Minor league affiliations
- Class: Class A (1976)
- League: Gulf States League (1976)

Major league affiliations
- Team: None

Minor league titles
- League titles (0): None
- Wild card berths (1): 1976

Team data
- Name: Seguin Toros (1976)
- Ballpark: Fairgrounds Ball Park (1976)

= Seguin Toros =

The Seguin Toros were a minor league baseball team based in Seguin, Texas. In 1976, the Toros played in the only season of the 1976 Class A level Gulf States League, advancing to the league finals in their only season of play. Seguin hosted minor league home games at the Fairgrounds Ball Park, now named Smokey Joe Williams Field in honor of Smokey Joe Williams.

==History==
Minor league baseball was formed in Seguin, Texas in 1976. The Seguin "Toros" became charter members of the six–team, Class A level Gulf States League. The Baton Rouge Cougars, Beeville Bees, Corpus Christi Seagulls, Rio Grande Valley WhiteWings (Harlingen, Texas) and Victoria Cowboys joined Seguin in beginning league play on June 1. 1976.

Playing under manager Jimmy Smith, the Toros advanced to the league finals. With a regular season record of 29–48, Sequin placed second, finishing 17.5 games behind the Baton Rouge Cougars in the final East Division standings. However, the first place Baton Rouge franchise folded from the league on August 13, 1976, and Sequin replaced Baton Rouge in the three-team playoff bracket. In the playoffs, the Seguin Toros swept the Beeville Bees in two games to advance to the finals, where the Toros were swept by the champion Corpus Christi Seagulls in three games.

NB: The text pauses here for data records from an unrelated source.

rno04664 Fc epsilon RI signaling pathway
Rattus norvegicus, miEAA, miRWalk Pathways mature

microRNAs (5):
- rno-miR-338-3p
- rno-miR-375-3p
- rno-miR-384-5p
- rno-miR-24-3p
- rno-miR-290
Bothrops fonsecai: curated Gene Ontology annotations
Source: UniProt-GOA
Evidence codes: EXP inferred from experiment; ISS sequence or structural similarity

extracellular region (cellular component, GO:0005576)
- P0DMG9 (L-amino-acid oxidase Bfon20): located in, EXP PMID:18760386

L-amino-acid oxidase activity (molecular function, GO:0001716)
- P0DMG9: enables, ISS
Hypoplasia of the thymus (HP:0000778)
Homo sapiens, Enrichr library Human Phenotype Ontology

Set type: genes associated with a phenotype
Resource: http://www.human-phenotype-ontology.org/

Genes (9):
- ABCD3 (ATP binding cassette subfamily D member 3)
- ATM (ATM serine/threonine kinase)
- DCLRE1C (DNA cross-link repair 1C)
- G6PC3 (glucose-6-phosphatase catalytic subunit 3)
- IL2RG (interleukin 2 receptor subunit gamma)
- PEX5 (peroxisomal biogenesis factor 5)
- RAG1 (recombination activating 1)
- RAG2 (recombination activating 2)
- TTC7A (tetratricopeptide repeat domain 7A)
Organism: Homo sapiens
Source: Probes & Drugs

Targets (10):
- ALDH1A1 (aldehyde dehydrogenase 1 family member A1): biochemical pActivity 4.4
- ALOX12 (arachidonate 12-lipoxygenase, 12S type): biochemical pActivity 4.4
- CNR1 (cannabinoid receptor 1): agonist; biochemical pActivity 8.28; cellular pActivity 8.28
- CNR2 (cannabinoid receptor 2): biochemical pActivity 6.82; cellular pActivity 7.02
- FAAH (fatty acid amide hydrolase): biochemical pActivity 6.05
- FFP: biochemical pActivity 4.5
- FTL (ferritin light chain): biochemical pActivity 4.55
- HPGD (15-hydroxyprostaglandin dehydrogenase): biochemical pActivity 4.45
- MAPT (microtubule associated protein tau): biochemical pActivity 4.6
- TDP1 (tyrosyl-DNA phosphodiesterase 1): biochemical pActivity 4.6

Compound: ACEA
# intracranial aneurysm

Organism: Danio rerio
Source: Alliance of Genome Resources disease annotations
Evidence codes: IEA electronic annotation; TAS traceable author statement

Abnormal outpouching in the wall of intracranial blood vessels. Most common are the saccular (berry) aneurysms located at branch points in CIRCLE OF WILLIS at the base of the brain. Vessel rupture results in SUBARACHNOID HEMORRHAGE or INTRACRANIAL HEMORRHAGES. Giant aneurysms (>2.5 cm in diameter) may compress adjacent structures, including the OCULOMOTOR NERVE. (From Adams et al., Principles of Neurology, 6th ed, p841)

Associated genes (41):
- ctsbb (cathepsin Bb): marker via orthology, IEA based on CTSB (Hsa), Ctsb (Rno)
- vwf (von Willebrand factor): marker via orthology, IEA based on VWF (Hsa)
- ctsba (cathepsin Ba): marker via orthology, IEA based on CTSB (Hsa), Ctsb (Rno)
- kmt2d (lysine methyltransferase 2D): implicated via orthology, IEA based on KMT2D (Hsa)
- vcanb (versican b): implicated via orthology, IEA based on VCAN (Hsa)
- aoc2 (amine oxidase copper containing 2): marker via orthology, IEA based on Aoc3 (Rno)
- zgc:194981 (zgc:194981): marker via orthology, IEA based on Cst3 (Rno)
- bcl2a (BCL2 apoptosis regulator a): implicated via orthology, IEA based on BCL2 (Hsa)
- vegfab (vascular endothelial growth factor Ab): marker via orthology, IEA based on VEGFA (Hsa)
- il6 (interleukin 6 (interferon, beta 2)): implicated via orthology, IEA based on IL6 (Hsa)
- pkd1a (polycystic kidney disease 1a): implicated via orthology, IEA based on PKD1 (Hsa)
- ccl38.1 (chemokine (C-C motif) ligand 38, duplicate 1): marker via orthology, IEA based on Ccl2 (Rno)
- ccl38.6 (chemokine (C-C motif) ligand 38, duplicate 6): marker via orthology, IEA based on Ccl2 (Rno)
- ctssl (cathepsin S, like): marker via orthology, IEA based on CTSS (Hsa)
- timp2a (TIMP metallopeptidase inhibitor 2a): marker via orthology, IEA based on Timp2 (Rno)
- pkd1b (polycystic kidney disease 1b): implicated via orthology, IEA based on PKD1 (Hsa)
- ctss2.1 (cathepsin S, ortholog2, tandem duplicate 1): marker via orthology, IEA based on CTSS (Hsa), Ctss (Rno)
- vegfaa (vascular endothelial growth factor Aa): marker via orthology, IEA based on VEGFA (Hsa)
- klf5b (KLF transcription factor 5b): marker via orthology, IEA based on KLF5 (Hsa)
- mmp14b (matrix metallopeptidase 14b (membrane-inserted)): marker via orthology, IEA based on MMP14 (Hsa)
- ctss2.2 (cathepsin S, ortholog 2, tandem duplicate 2): marker via orthology, IEA based on CTSS (Hsa), Ctss (Rno)
- timp2b (TIMP metallopeptidase inhibitor 2b): marker via orthology, IEA based on Timp2 (Rno)
- edn1 (endothelin 1): marker via orthology, IEA based on EDN1 (Hsa)
- klf5a (KLF transcription factor 5a): marker via orthology, IEA based on KLF5 (Hsa)
- mmp14a (matrix metallopeptidase 14a (membrane-inserted)): marker via orthology, IEA based on MMP14 (Hsa)
- col22a1 (collagen, type XXII, alpha 1): implicated via orthology, IEA based on COL22A1 (Hsa)
- ctsk (cathepsin K): marker via orthology, IEA based on CTSK (Hsa), Ctsk (Rno)
- ccl35.2 (chemokine (C-C motif) ligand 35, duplicate 2): marker via orthology, IEA based on Ccl2 (Rno)
- mmp9 (matrix metallopeptidase 9): implicated via orthology, IEA based on Mmp9 (Rno); IEA based on MMP9 (Hsa) | marker via orthology, IEA based on MMP9 (Hsa), Mmp9 (Rno)
- sox17 (SRY-box transcription factor 17): implicated via orthology, IEA based on SOX17 (Hsa) | marker via orthology, IEA based on SOX17 (Hsa)
- bcl2b (BCL2 apoptosis regulator b): implicated via orthology, IEA based on BCL2 (Hsa)
- col1a2 (collagen, type I, alpha 2): implicated via orthology, IEA based on COL1A2 (Hsa)
- eng (endoglin): implicated via orthology, IEA based on ENG (Hsa)
- ctss1 (cathepsin S, ortholog 1): marker via orthology, IEA based on CTSS (Hsa)
- mmp30 (matrix metallopeptidase 30): implicated via orthology, IEA based on MMP12 (Hsa)
- pkd2 (polycystic kidney disease 2): implicated via orthology, IEA based on PKD2 (Hsa)
- arhgef17 (Rho guanine nucleotide exchange factor (GEF) 17): implicated, TAS PMID:29997225
- tnfa (tumor necrosis factor a (TNF superfamily, member 2)): implicated via orthology, IEA based on Tnf (Rno)
- vcana (versican a): implicated via orthology, IEA based on VCAN (Hsa)
- mmp2 (matrix metallopeptidase 2): implicated via orthology, IEA based on MMP2 (Hsa) | marker via orthology, IEA based on MMP2 (Hsa), Mmp2 (Rno)
- cst3 (cystatin C (amyloid angiopathy and cerebral hemorrhage)): marker via orthology, IEA based on CST3 (Hsa)

Identifier: DOID:10941
Synonyms: Anterior Cerebral Artery Aneurysm; Anterior Communicating Artery Aneurysm; Basilar Artery Aneurysm; basilar artery aneurysms; Berry Aneurysm; Berry Aneurysms
Parent terms: is a intracranial arterial disease; is a cerebral arterial disease; is a Aneurysm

The Gulf States League changed names for the 1977 season, becoming the Lone Star League. Sequin did not field a franchise in the newly named league, as Beeville, Corpus Christi, Harlingen and Victoria continued play, joining the new Texas City Stars and McAllen Dusters franchises in Lone Star League play.The Lone Star League folded after the 1977 season.

Seguin, Texas has not hosted another minor league team.

==The ballpark==
The 1976 Seguin Toros minor league team played home games at the Fairgrounds Ball Park. The Fairgrounds Ball Park in Seguin is still in use today by the Seguin River Monsters, a summer collegiate baseball team in the Texas Collegiate League, located at 950 South Austin Street, Seguin, Texas. The Fairgrounds Ball Park has since been renamed to Smokey Joe Williams Field in honor of Smokey Joe Williams who was considered one of the greatest pitchers of all time and born in Seguin.

==Year-by-year record==

| Year | Record | Finish | Manager | Playoffs/Notes |
|---|---|---|---|---|
| 1976 | 29–48 | 2nd | Jimmy Smith | Defeated Beeville 2 games to 0 Finals: Lost 3 games to 0 to Corpus Christi |

==Notable alumni==
No Seguin Toros alumni advanced to the major leagues.